- Work to complete: From the entries below, reproduce exactly the line containing "4. rxn19089 |", the line containing "5. rxn19091 |", and every line in between, with nothing added.

- Data for review:
⟨

ARID4A (AT-rich interaction domain 4A)
Homo sapiens, PhosphoSitePlus regulatory sites

Protein type: Adaptor/scaffold
UniProt: P29374

Modified sites with a known effect (4):
- K418 sumoylation: HHHEPKVkEEKKDLE | process: cell cycle regulation; cell growth, inhibited; transcription, inhibited | PMID 16479010
- K444 sumoylation: EMPLTEVkSEPEENI | process: cell cycle regulation; cell growth, inhibited; transcription, inhibited | PMID 16479010
- S864 phosphorylation: RKILGQSsPEKKIRI | function: molecular association, regulation | protein binding: Rb (disrupted) | PMID 21148318
- S1007 phosphorylation: QHNFSVAsPLTLSQD | function: molecular association, regulation | protein binding: Rb (disrupted) | PMID 21148318
MetaCyc pathway: detoxification of reactive carbonyls in chloroplasts

10 reactions in ModelSEED biochemistry, ordered through shared intermediates.

1. rxn01832 | R02528 | NADPH + H+ + 2-Oxopropanal <=> NADP + Acetol | EC 1.1.1.-; dG'0 -6.5 +/- 0.5 kcal/mol (eQuilibrator)
2. rxn02549 | Allyl-alcohol:NADP+ oxidoreductase | NADP + 2-Propen-1-ol <=> NADPH + H+ + Propenal | EC 1.1.1.54; dG'0 6.9 +/- 0.3 kcal/mol (eQuilibrator)
3. rxn22745 | RXN-12281.c | NADPH + H+ + Propenal => NADP + Propanal | EC 1.3.1.-; dG'0 -16.2 +/- 0.5 kcal/mol (eQuilibrator)
4. rxn19089 | RXN-12300.c | NADPH + H+ + 3-Hexenal <=> NADP + 3-Hexenol | EC 1.1.1.-; dG'0 -4.3 +/- 2.1 kcal/mol (dGPredictor)
5. rxn19091 | RXN-12297.c | NADPH + H+ + (E)-2-penten-1-al <=> NADP + (E)-2-pentenol | EC 1.1.1.-; dG'0 -6.9 +/- 0.3 kcal/mol (eQuilibrator)
6. rxn19094 | RXN-12299.c | NADPH + H+ + Leaf aldehyde <=> NADP + trans-2-hexenol | EC 1.1.1.-; dG'0 -6.9 +/- 0.3 kcal/mol (eQuilibrator)
7. rxn22750 | RXN-12292.c | NADPH + H+ + (Z)-but-2-enal => NADP + Butanal | EC 1.3.1.-
8. rxn22752 | RXN-12293.c | NADPH + H+ + 1-buten-3-one => NADP + MEK | EC 1.3.1.-; dG'0 -16.2 +/- 0.5 kcal/mol (eQuilibrator)
9. rxn22755 | RXN-12295.c | NADPH + H+ + 1-penten-3-one => NADP + 1-pentan-3-one | EC 1.3.1.-; dG'0 -16.2 +/- 0.5 kcal/mol (eQuilibrator)
10. rxn22757 | RXN-12296.c | NADPH + H+ + (E)-2-hexen-4-one => NADP + 3-hexanone | EC 1.3.1.-; dG'0 -15.5 +/- 0.4 kcal/mol (eQuilibrator)

Classes: Detoxification; Metabolic Clusters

⟩

- Answer to the exercise:
4. rxn19089 | RXN-12300.c | NADPH + H+ + 3-Hexenal <=> NADP + 3-Hexenol | EC 1.1.1.-; dG'0 -4.3 +/- 2.1 kcal/mol (dGPredictor)
5. rxn19091 | RXN-12297.c | NADPH + H+ + (E)-2-penten-1-al <=> NADP + (E)-2-pentenol | EC 1.1.1.-; dG'0 -6.9 +/- 0.3 kcal/mol (eQuilibrator)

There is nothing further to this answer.